Wednesday, April 25, 2012

My Top 100 Movies -- 65-61

Wondering when you'd see another Top 100 Movies post from me? Wonder no more!

65. Wallace & Gromit: The Curse of the Were-Rabbit. The Wallace and Gromit half-hour shorts from Nick Park and Aardman Studios are some of the best entertainment to ever come out of the U.K. (I say that knowing full well that there's plenty of other fantastic British entertainment; Wallace & Gromit are among the best of the best.) This full-length motion picture is perhaps not quite as good as, say, A Close Shave, but it's still marvelous... more than good enough to merit a spot in my top 100. Hysterically funny, wonderfully sweet at times, and lavishly detailed. To hate Wallace & Gromit is to hate good things.

64. Raiders of the Lost Ark. The first and best of the Indiana Jones movies. Harrison Ford has spent the last two decades of his film career coasting along on formula, but he was in his prime here, and has perfect chemistry with every other wonderful actor in the movie. His romance with Karen Allen is perfect. His rivalry with Paul Freeman is perfect. His repartee with John Rhys-Davies and Denholm Elliott is perfect. The action scenes in the film are exhilarating; the suspenseful scenes are tense. This is one rip-roaring adventure.
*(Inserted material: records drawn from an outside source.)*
Organism: Mus musculus
Source: Enrichr library RNAseq Automatic GEO Signatures Mouse
Set type: genes differentially expressed between conditions of a GEO RNA-seq study

Up-regulated or higher (250):
1810009A15Rik Acap1 Acss2 Acvrl1 Adam8 AI607873 Aif1 Aimp2 Akr1c13 Aldh18a1 Aldh9a1 Alg8 Amdhd2 Angptl2 Anln Arhgap4 Arhgef39 Asns Aspm Rad54l Aurka Bcap29 Birc5 Bub1 C1qb
C3ar1 Ca5b Cad Cadm1 Card11 Ccdc134 Ccdc51 Ccdc88b Ccl2 Ccl7 Ccnb1 Ccnf Ccr2 Ccr5 Ccsap Cd48 Cd68 Cd72 Cdc20 Cdc25b Cdc25c Cdca2 Cdca7 Cdca8 Cdk5rap3
Cenpa Cenpt Cgas Chaf1a Chst3 Cip2a Ckb Clec12a Clec2i Cluh Cmpk2 Cnnm4 Cntln Cox10 Cse1l Csf2ra Cspg4 Cx3cr1 Cxcr3 Daxx Depdc1b Dhcr24 Diaph3 Dkc1 Dok2
Dusp19 Ect2 Emilin1 Ercc6l Ercc6l2 Esyt1 Evi2b Fancd2 Fanci Fasn Fastk Fbl-ps2 Fcgr1 Fcho1 Fgd2 Fignl1 Fkrp Folr2 Foxm1 Frmd4b Gamt Gapt Gemin4 Gen1 Ghdc
Gm10259 Gm11545 Gm13237 Gm17383 Gm5431 Gnpat Gpr183 Gstcd H2-T24 Hirip3 Hmgcr Hmmr Htra2 Idi1 Ifi27l2a Ifrd2 Ift140 Igf2r Il7r Iqgap3 Irf7 Isg15 Kbtbd8 Kcnn4 Kif14
Kif15 Kif18b Kif20a Kif22 Kif23 Kif2c Knl1 Kntc1 Kpna2-ps Kpna2rt Ldlr Lilrb4b Lmnb1 Lpl Lrrc14 Ly6a Ly9 Map4k1 Mars1 Matn3 Mbd3 Mcm10 Mettl1 Mettl4 Miga1
Mlh1 Atr Mpeg1 Mphosph9 Mrpl24 Mrps10 Ms4a6c Mthfd1l Mx1 Mybl2 Myo1g Naaa Ndc1 Nek2 Noc2l Noc4l Nup205 Oas1a Oas1g Oas2 Oasl1 Oasl2 Parpbp Pdia6 Pdxk
Pigg Pik3ap1 Pira2-ps1 Pirb Plac8 Plcb2 Plk1 Plk4 Pold1 Pparg Prc1 Prmt7 Prr11 Psat1 Qsox2 Rad9a Rbm19 Ripk3 Rps27a-ps2 Rrm2 Rrp12 Rsad2 Rtel1 Rtn1 Rtp4
Rufy1 Sack1f Samd9l Scd2 Sdad1 Sdf2l1 Sema4d Sema6b Sgo1 Sh2d3c Shmt2 Skic3 Slc16a1 Slc27a1 Slc28a2 Slc39a6 Slc7a5 Spag5 Speg Spice1 Sqle Srm Stab1 Tacc3 Tle1
Tmem92 Tmem97 Tnfrsf13b Top1mt Trex1 Trim30d Trmt2a Ttk Tubb4b Ube2c Uhrf1 Usp18 Utp14b Vac14 Vamp4 Vars1 Wdr82 Xaf1 Zbed4 Zfp268 Zfp36l1 Zfp639 Zfp991 Zfp992 Zwilch

Down-regulated or lower (250):
Nek10, Sell, Gm5526, F10, Hecw2, Slc7a11, Maml2, Col14a1, Cdkl4, Mmp9, Mmp8, Zfpm2, Mmp27, Gprc5c, Adgrg1, Cracdl, Cd6, Lrrc9, Foxj2, Mmp13, Dnai1, Myoz1, Cdh5, Pla2g7, Fam167a,
Slc6a12, Neo1, Nectin4, Pkd1l2, Ildr1, Bmf, H2bc21, Adss1, Nabp1, Serpinb2, Enc1, Ptger2, Tmem132a, Ccr1l1, Lipc, Haao, Fcgrt, Mmp12, Ppm1l, Gnat3, Gm21680, Calml4, Adgrl1, Lysmd1, Mfge8,
Rcbtb2, Osgin1, Myom1, Thbd, Cgnl1, Dpys, Clec4a1, Ptgs1, Lrrc63, Ggt5, Lrrc27, Gpc1, Ccdc80, Rarg, Calcoco1, Tmod1, Scn1b, Pik3ip1, Hpn, Tspan8, Ttc39b, Marveld1, Ndnf, Tmem140, Tnnt2,
Selp, Mxd4, Ccr3, Gab1, Thap6, C3, P2rx4, Sox5, M1ap, Fcgr4, F5, Clmp, Rnf43, Prn, Large1, Myh10, Cxcl1, Ugt1a6a, Cul7, Dner, Gm10642, Slc35g3, Lck, Cd300c, Ppbp,
P4ha2, Htra3, Asgr2, Ms4a12, Wfdc18, Scn11a, P3h3, Tbc1d30, Kif3a, E230025N22Rik, Slc39a4, Ighv8-10, Hmcn2, Cxcr5, Dhx34, Pdgfc, Gm2423, Chd5, Dtx4, Cacna1d, Cd5, Piwil2, Pdgfrb, Tesmin, Tkfc,
Prkar1b, Mmp10, Ropn1l, Nfkbil1, Ttc21a, Fcrla, Csf2rb, Entpd4, Btbd19, A1cf, Gpr19, Stum, Agmo, Abca13, Tnfrsf23, Tnfsfm13, Ak8, Gm1972, Mpp2, Fam178b, Adgb, Slc60a2b, Kbtbd7, Chpf, Galm,
Eno3, Clec4a3, Spef1l, Ms4a14, Sel1l3, Fbxw10, Ier3, Fcgr2b, Txlnb, Abca9, Endou, RP23-354L18.8, RP24-560O24.2, Piezo2, Fut2b, Plscr4, Spata31e3, Plxna4, Ugt1a6b, Rnasel, Abca6, Pcbp4, Kif5c, Lvrn, Tmem121b,
Tmco6, Aoah, Ang2, Prune2, Mettl27, Tgif1, Pik3r3, Zmynd15, Slc39a13, Ltbp2, Serpinb1b, H3c14, Matn1, Prss56, Ppp1r10, Rab37, Ltbp3, Arsg, Serpina3c, Nudt16, Col15a1, Tekt5, Sgsh, Mgat3, Lpp,
Cxcl3, Fam20a, Rnf144b, Col18a1, Tmem221, Tdrd9, GM10800, Gucy2g, Klk1b1, Man2a2, Ankrd33b, Stn1, Gm5537, DUSP13, Mtus1, Ip6k3, Ypel2, Casq1, Rpl30-ps5, Creb3l1, Spef1, Col16a1, Fcrlb, Nwd1, Dclk2,
Shc4, Arnt2, Itpr2, F11r, Arrdc3, Slc2a3, Tnfrsf8, Vmn2r96, Atp6v0d2, Adgre5, Ust, Creld1, Plb1, Klhl24, Eef2k, Ctsk, C5ar2, Wfdc17, Gm8459, Ift122, Pdcd4, Gm904, Ikzf2, Fbxl20, Dynlt1-ps1

Gene list: Restrained Actively Enforced Termination GSE66955 1
Study: GSE66955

63. The Cider House Rules. This emotional tale sports a truly magnificent cast, from headliners Tobey Maguire, Charlize Theron, and Michael Caine, to supporters Delroy Lindo, Paul Rudd (yes, he's in this), Kathy Baker, J.K. Simmons, and Kieran Culkin. Author John Irving wrote this screenplay from his own novel, and it takes you on a complete and moving journey. This was a Best Picture nominee in 1999, a year of truly worthy competitors.

62. Aliens and 61. Alien. It is truly difficult for me to pick one film over the other here, and perhaps because of this, they've ended up stuck together in my Top 100.

Ridley Scott's 1979 original is a masterfully suspenseful horror movie. It puts the characters in a truly impossible situation, completely trapped, fighting a creature who even if killed will threaten their lives. The movie upended all sorts of expectations by killing off the character who seems like the hero early on, and putting a strong woman (no coat-hanger-wielding, shrieking heroine like Halloween's Laurie Strode) at the center. The performances are outstanding, from a cast in which every name has appeared in countless other good movies: Sigourney Weaver, Tom Skerritt, Harry Dean Stanton, Yaphet Kotto, John Hurt, Ian Holm, and Veronica Cartwright. And the musical score from Jerry Goldsmith is brilliant at every turn.

James Cameron's 1986 sequel is as good an action movie as the original was a horror movie -- and what a brilliant and gutsy choice it was to completely switch genres like that for the sequel. Populated by a fun cast of characters memorably brought to life by actors like Michael Biehn, Bill Paxton, Paul Reiser, and Lance Henriksen, this movie is both tense and full of ass-kicking action. Sigourney Weaver actually received an Oscar nomination for Best Actress in this movie, one of the few times in history an actor has been nominated for "sci-fi" work, and it's wholly deserved. James Cameron's screenplay pops, with dialogue far better than his later successes, Titanic and Avatar. Composer James Horner contributed music so perfect and iconic that it got used in other movie trailers every year for more than a decade after he wrote it.

Both movies are sterling work in their respective genres, for their respective directors, by their respective casts, and so on.